WHAT IS REQUIRED:
Of all the lines below, output only those starting at the one with "- H2O + Galactosylglycerol -> Glycerol + beta" and ending at the one with "- H2O + Galactinol -> L-Inositol + alpha-D-Galactose", both ends included, exactly as written.

INFORMATION SHOWN:
/---

- H2O + GM2 -> GA2 + 5-acetamido-3,5-dideoxy-D-glycero-beta-D-galacto-non-2-ulopyranosonate in the cytosol. R04634 (EC 3.2.1.18), encoded by NZ_JAMGSI010000001_1_1010 or NZ_JAMGSI010000002_1_460.
- H2O + Globoside -> N-Acetyl-D-chondrosamine + Trihexosylceramide in the cytosol. Trihexosylceramide N-acetylhexosaminohydrolase (EC 3.2.1.52), encoded by NZ_JAMGSI010000001_1_1160 or NZ_JAMGSI010000001_1_1172 or NZ_JAMGSI010000001_1_479 or NZ_JAMGSI010000001_1_765 or NZ_JAMGSI010000001_1_766 or NZ_JAMGSI010000002_1_1042 or NZ_JAMGSI010000002_1_237 or NZ_JAMGSI010000002_1_414 or NZ_JAMGSI010000002_1_602 or NZ_JAMGSI010000002_1_712.
- H2O + 3-Ketolactose -> beta-D-Glucose + 3-Keto-beta-D-galactose in the cytosol. 3-Ketolactose galactohydrolase (EC 3.2.1.23), encoded by NZ_JAMGSI010000001_1_476 or NZ_JAMGSI010000001_1_504 or NZ_JAMGSI010000002_1_463 or NZ_JAMGSI010000002_1_531 or NZ_JAMGSI010000002_1_832 or NZ_JAMGSI010000003_1_88.
- H2O + GA1 -> Galactose + GA2 in the cytosol. Gal-beta1->3GalNAc-beta1->4Gal-beta1->4Glc-beta1->1'Cer galactohydrolase (EC 3.2.1.23), encoded by NZ_JAMGSI010000001_1_476 or NZ_JAMGSI010000001_1_504 or NZ_JAMGSI010000002_1_463 or NZ_JAMGSI010000002_1_531 or NZ_JAMGSI010000002_1_832 or NZ_JAMGSI010000003_1_88.
- H2O + GQ1 -> Neu5Ac + GT1b in the cytosol. Acylneuraminyl hydrolase (EC 3.2.1.18), encoded by NZ_JAMGSI010000001_1_1010 or NZ_JAMGSI010000002_1_460.
- H2O + GT1b -> Neu5Ac + GD1b in the cytosol. rxn03467 (EC 3.2.1.18), encoded by NZ_JAMGSI010000001_1_1010 or NZ_JAMGSI010000002_1_460.
- H2O + GT1b -> GD1b + 5-acetamido-3,5-dideoxy-D-glycero-alpha-D-galacto-non-2-ulopyranosonate in the cytosol. R05117 (EC 3.2.1.18), encoded by NZ_JAMGSI010000001_1_1010 or NZ_JAMGSI010000002_1_460.
- H2O + GT1b -> GD1b + 5-acetamido-3,5-dideoxy-D-glycero-beta-D-galacto-non-2-ulopyranosonate in the cytosol. R05117 (EC 3.2.1.18), encoded by NZ_JAMGSI010000001_1_1010 or NZ_JAMGSI010000002_1_460.
- H2O + Manninotriose -> Galactose + Melibiose in the cytosol. rxn03838 (EC 3.2.1.22), encoded by NZ_JAMGSI010000001_1_123 or NZ_JAMGSI010000001_1_253 or NZ_JAMGSI010000002_1_425 or NZ_JAMGSI010000002_1_913.
- H2O + Melibiose -> D-Glucose + Galactose in the cytosol. melibiose galactohydrolase (EC 3.2.1.22), encoded by NZ_JAMGSI010000001_1_123 or NZ_JAMGSI010000001_1_253 or NZ_JAMGSI010000002_1_425 or NZ_JAMGSI010000002_1_913.
- H2O + Melibiose -> beta-D-Glucose + alpha-D-Galactose in the cytosol. alpha-D-galactosidase (EC 3.2.1.22), encoded by NZ_JAMGSI010000001_1_123 or NZ_JAMGSI010000001_1_253 or NZ_JAMGSI010000002_1_425 or NZ_JAMGSI010000002_1_913.
- H2O + Melibiose -> ALPHA-D-GLUCOSE + alpha-D-Galactose in the cytosol. melibiose galactohydrolase (EC 3.2.1.22), encoded by NZ_JAMGSI010000001_1_123 or NZ_JAMGSI010000001_1_253 or NZ_JAMGSI010000002_1_425 or NZ_JAMGSI010000002_1_913.
- H2O + GD1a -> Neu5Ac + GM1 in the cytosol. rxn06760 (EC 3.2.1.18), encoded by NZ_JAMGSI010000001_1_1010 or NZ_JAMGSI010000002_1_460.
- H2O + GM1 -> Galactose + GM2 in the cytosol. D-Galactosyl-N-acetyl-D-galactosaminyl-(N-acetylneuraminyl)-D- galactosyl-D-glucosylceramide galactohydrolase (EC 3.2.1.23), encoded by NZ_JAMGSI010000001_1_476 or NZ_JAMGSI010000001_1_504 or NZ_JAMGSI010000002_1_463 or NZ_JAMGSI010000002_1_531 or NZ_JAMGSI010000002_1_832 or NZ_JAMGSI010000003_1_88.
- H2O + GM1 -> beta D-Galactose + GM2 in the cytosol. D-Galactosyl-N-acetyl-D-galactosaminyl-(N-acetylneuraminyl)-D- galactosyl-D-glucosylceramide galactohydrolase (EC 3.2.1.23), encoded by NZ_JAMGSI010000001_1_476 or NZ_JAMGSI010000001_1_504 or NZ_JAMGSI010000002_1_463 or NZ_JAMGSI010000002_1_531 or NZ_JAMGSI010000002_1_832 or NZ_JAMGSI010000003_1_88.
- H2O + GM1 -> GM2 + alpha-D-Galactose in the cytosol. D-Galactosyl-N-acetyl-D-galactosaminyl-(N-acetylneuraminyl)-D- galactosyl-D-glucosylceramide galactohydrolase (EC 3.2.1.23), encoded by NZ_JAMGSI010000001_1_476 or NZ_JAMGSI010000001_1_504 or NZ_JAMGSI010000002_1_463 or NZ_JAMGSI010000002_1_531 or NZ_JAMGSI010000002_1_832 or NZ_JAMGSI010000003_1_88.
- H2O + Digalactosylceramide -> Galactose + Cerebroside in the cytosol. Digalactosylceramide galactohydrolase (EC 3.2.1.22), encoded by NZ_JAMGSI010000001_1_123 or NZ_JAMGSI010000001_1_253 or NZ_JAMGSI010000002_1_425 or NZ_JAMGSI010000002_1_913.
- H2O + DGDG -> Galactose + MGDG in the cytosol. Digalactosyl-diacylglycerol galactohydrolase (EC 3.2.1.22), encoded by NZ_JAMGSI010000001_1_123 or NZ_JAMGSI010000001_1_253 or NZ_JAMGSI010000002_1_425 or NZ_JAMGSI010000002_1_913.
- H2O + Chitobiose -> 2 N-Acetyl-beta-D-glucosamine in the cytosol. chitobiose N-acetylglucosaminohydrolase (EC 3.2.1.52), encoded by NZ_JAMGSI010000001_1_1160 or NZ_JAMGSI010000001_1_1172 or NZ_JAMGSI010000001_1_479 or NZ_JAMGSI010000001_1_765 or NZ_JAMGSI010000001_1_766 or NZ_JAMGSI010000002_1_1042 or NZ_JAMGSI010000002_1_237 or NZ_JAMGSI010000002_1_414 or NZ_JAMGSI010000002_1_602 or NZ_JAMGSI010000002_1_712.
- H2O + Galactosylglycerol -> Glycerol + beta D-Galactose in the cytosol. Galactosylglycerol galactohydrolase (EC 3.2.1.22), encoded by NZ_JAMGSI010000001_1_123 or NZ_JAMGSI010000001_1_253 or NZ_JAMGSI010000002_1_425 or NZ_JAMGSI010000002_1_913.
- H2O + Galactosylglycerol -> Glycerol + alpha-D-Galactose in the cytosol. Galactosylglycerol galactohydrolase (EC 3.2.1.22), encoded by NZ_JAMGSI010000001_1_123 or NZ_JAMGSI010000001_1_253 or NZ_JAMGSI010000002_1_425 or NZ_JAMGSI010000002_1_913.
- H2O + Galactinol -> L-Inositol + beta D-Galactose in the cytosol. 1-alpha-D-Galactosyl-myo-inositol galactohydrolase (EC 3.2.1.22), encoded by NZ_JAMGSI010000001_1_123 or NZ_JAMGSI010000001_1_253 or NZ_JAMGSI010000002_1_425 or NZ_JAMGSI010000002_1_913.
- H2O + Galactinol -> L-Inositol + alpha-D-Galactose in the cytosol. 1-alpha-D-Galactosyl-myo-inositol galactohydrolase (EC 3.2.1.22), encoded by NZ_JAMGSI010000001_1_123 or NZ_JAMGSI010000001_1_253 or NZ_JAMGSI010000002_1_425 or NZ_JAMGSI010000002_1_913.
- H2O + Epimelibiose -> alpha-D-Galactose + ALPHA-D-MANNOSE in the cytosol. Epimelibiose galactohydrolase (EC 3.2.1.22), encoded by NZ_JAMGSI010000001_1_123 or NZ_JAMGSI010000001_1_253 or NZ_JAMGSI010000002_1_425 or NZ_JAMGSI010000002_1_913.
- H2O + Melibiitol -> Sorbitol + beta D-Galactose in the cytosol. Melibiitol galactohydrolase (EC 3.2.1.22), encoded by NZ_JAMGSI010000001_1_123 or NZ_JAMGSI010000001_1_253 or NZ_JAMGSI010000002_1_425 or NZ_JAMGSI010000002_1_913.
- H2O + Melibiitol -> Sorbitol + alpha-D-Galactose in the cytosol. Melibiitol galactohydrolase (EC 3.2.1.22), encoded by NZ_JAMGSI010000001_1_123 or NZ_JAMGSI010000001_1_253 or NZ_JAMGSI010000002_1_425 or NZ_JAMGSI010000002_1_913.
- H2O + Stachyose -> Melitose + beta D-Galactose in the cytosol. R03634 (EC 3.2.1.22), encoded by NZ_JAMGSI010000001_1_123 or NZ_JAMGSI010000001_1_253 or NZ_JAMGSI010000002_1_425 or NZ_JAMGSI010000002_1_913.
- H2O + Stachyose -> Melitose + alpha-D-Galactose in the cytosol. R03634 (EC 3.2.1.22), encoded by NZ_JAMGSI010000001_1_123 or NZ_JAMGSI010000001_1_253 or NZ_JAMGSI010000002_1_425 or NZ_JAMGSI010000002_1_913.
- H2O + GM4 -> Cerebroside + 5-acetamido-3,5-dideoxy-D-glycero-alpha-D-galacto-non-2-ulopyranosonate in the cytosol. Acylneuraminyl hydrolase (EC 3.2.1.18), encoded by NZ_JAMGSI010000001_1_1010 or NZ_JAMGSI010000002_1_460.
- H2O + GM4 -> Cerebroside + 5-acetamido-3,5-dideoxy-D-glycero-beta-D-galacto-non-2-ulopyranosonate in the cytosol. Acylneuraminyl hydrolase (EC 3.2.1.18), encoded by NZ_JAMGSI010000001_1_1010 or NZ_JAMGSI010000002_1_460.
- H2O + Digalactosylceramide -> beta D-Galactose + Cerebroside in the cytosol. Digalactosylceramide galactohydrolase (EC 3.2.1.22), encoded by NZ_JAMGSI010000001_1_123 or NZ_JAMGSI010000001_1_253 or NZ_JAMGSI010000002_1_425 or NZ_JAMGSI010000002_1_913.
- H2O + Digalactosylceramide -> Cerebroside + alpha-D-Galactose in the cytosol. Digalactosylceramide galactohydrolase (EC 3.2.1.22), encoded by NZ_JAMGSI010000001_1_123 or NZ_JAMGSI010000001_1_253 or NZ_JAMGSI010000002_1_425 or NZ_JAMGSI010000002_1_913.
- H2O + Globoside -> Trihexosylceramide + N-Acetyl-beta-D-galactosamine in the cytosol. Trihexosylceramide N-acetylhexosaminohydrolase (EC 3.2.1.52), encoded by NZ_JAMGSI010000001_1_1160 or NZ_JAMGSI010000001_1_1172 or NZ_JAMGSI010000001_1_479 or NZ_JAMGSI010000001_1_765 or NZ_JAMGSI010000001_1_766 or NZ_JAMGSI010000002_1_1042 or NZ_JAMGSI010000002_1_237 or NZ_JAMGSI010000002_1_414 or NZ_JAMGSI010000002_1_602 or NZ_JAMGSI010000002_1_712.
- H2O + 2,3-Di-O-acyl-1-O-(6-O-alpha-D-galactosyl-beta-D-galactosyl)-D- glycerol -> beta D-Galactose + MGDG in the cytosol. Digalactosyl-diacylglycerol galactohydrolase (EC 3.2.1.22), encoded by NZ_JAMGSI010000001_1_123 or NZ_JAMGSI010000001_1_253 or NZ_JAMGSI010000002_1_425 or NZ_JAMGSI010000002_1_913.
- H2O + 2,3-Di-O-acyl-1-O-(6-O-alpha-D-galactosyl-beta-D-galactosyl)-D- glycerol -> MGDG + alpha-D-Galactose in the cytosol. Digalactosyl-diacylglycerol galactohydrolase (EC 3.2.1.22), encoded by NZ_JAMGSI010000001_1_123 or NZ_JAMGSI010000001_1_253 or NZ_JAMGSI010000002_1_425 or NZ_JAMGSI010000002_1_913.
- H2O + GD1a -> GM1 + 5-acetamido-3,5-dideoxy-D-glycero-alpha-D-galacto-non-2-ulopyranosonate in the cytosol. R04650 (EC 3.2.1.18), encoded by NZ_JAMGSI010000001_1_1010 or NZ_JAMGSI010000002_1_460.
- H2O + GD1a -> GM1 + 5-acetamido-3,5-dideoxy-D-glycero-beta-D-galacto-non-2-ulopyranosonate in the cytosol. R04650 (EC 3.2.1.18), encoded by NZ_JAMGSI010000001_1_1010 or NZ_JAMGSI010000002_1_460.
- H2O + GA1 -> beta D-Galactose + GA2 in the cytosol. Gal-beta1->3GalNAc-beta1->4Gal-beta1->4Glc-beta1->1'Cer galactohydrolase (EC 3.2.1.23), encoded by NZ_JAMGSI010000001_1_476 or NZ_JAMGSI010000001_1_504 or NZ_JAMGSI010000002_1_463 or NZ_JAMGSI010000002_1_531 or NZ_JAMGSI010000002_1_832 or NZ_JAMGSI010000003_1_88.
- H2O + GA1 -> GA2 + alpha-D-Galactose in the cytosol. Gal-beta1->3GalNAc-beta1->4Gal-beta1->4Glc-beta1->1'Cer galactohydrolase (EC 3.2.1.23), encoded by NZ_JAMGSI010000001_1_476 or NZ_JAMGSI010000001_1_504 or NZ_JAMGSI010000002_1_463 or NZ_JAMGSI010000002_1_531 or NZ_JAMGSI010000002_1_832 or NZ_JAMGSI010000003_1_88.
- H2O + GQ1 -> GT1b + 5-acetamido-3,5-dideoxy-D-glycero-alpha-D-galacto-non-2-ulopyranosonate in the cytosol. Acylneuraminyl hydrolase (EC 3.2.1.18), encoded by NZ_JAMGSI010000001_1_1010 or NZ_JAMGSI010000002_1_460.
- H2O + GQ1 -> GT1b + 5-acetamido-3,5-dideoxy-D-glycero-beta-D-galacto-non-2-ulopyranosonate in the cytosol. Acylneuraminyl hydrolase (EC 3.2.1.18), encoded by NZ_JAMGSI010000001_1_1010 or NZ_JAMGSI010000002_1_460.
- H2O + Manninotriose -> Melibiose + alpha-D-Galactose in the cytosol. R05549 (EC 3.2.1.22), encoded by NZ_JAMGSI010000001_1_123 or NZ_JAMGSI010000001_1_253 or NZ_JAMGSI010000002_1_425 or NZ_JAMGSI010000002_1_913.
- H2O + N-Acetyl-beta-D-glucosaminyl-1,6-(N-acetyl-beta-D-glucosaminyl-1,3)- N-acetyl-D-galactosaminyl-R -> N-Acetyl-beta-D-glucosaminyl-1,3-N-acetyl-D-galactosaminyl-R + N-Acetyl-D-glucosamine in the extracellular space. N-acetylglucosaminidase, extracellular (EC 3.2.1.49), encoded by NZ_JAMGSI010000001_1_1287 or NZ_JAMGSI010000002_1_354.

\---

EXERCISE RESPONSE:
- H2O + Galactosylglycerol -> Glycerol + beta D-Galactose in the cytosol. Galactosylglycerol galactohydrolase (EC 3.2.1.22), encoded by NZ_JAMGSI010000001_1_123 or NZ_JAMGSI010000001_1_253 or NZ_JAMGSI010000002_1_425 or NZ_JAMGSI010000002_1_913.
- H2O + Galactosylglycerol -> Glycerol + alpha-D-Galactose in the cytosol. Galactosylglycerol galactohydrolase (EC 3.2.1.22), encoded by NZ_JAMGSI010000001_1_123 or NZ_JAMGSI010000001_1_253 or NZ_JAMGSI010000002_1_425 or NZ_JAMGSI010000002_1_913.
- H2O + Galactinol -> L-Inositol + beta D-Galactose in the cytosol. 1-alpha-D-Galactosyl-myo-inositol galactohydrolase (EC 3.2.1.22), encoded by NZ_JAMGSI010000001_1_123 or NZ_JAMGSI010000001_1_253 or NZ_JAMGSI010000002_1_425 or NZ_JAMGSI010000002_1_913.
- H2O + Galactinol -> L-Inositol + alpha-D-Galactose in the cytosol. 1-alpha-D-Galactosyl-myo-inositol galactohydrolase (EC 3.2.1.22), encoded by NZ_JAMGSI010000001_1_123 or NZ_JAMGSI010000001_1_253 or NZ_JAMGSI010000002_1_425 or NZ_JAMGSI010000002_1_913.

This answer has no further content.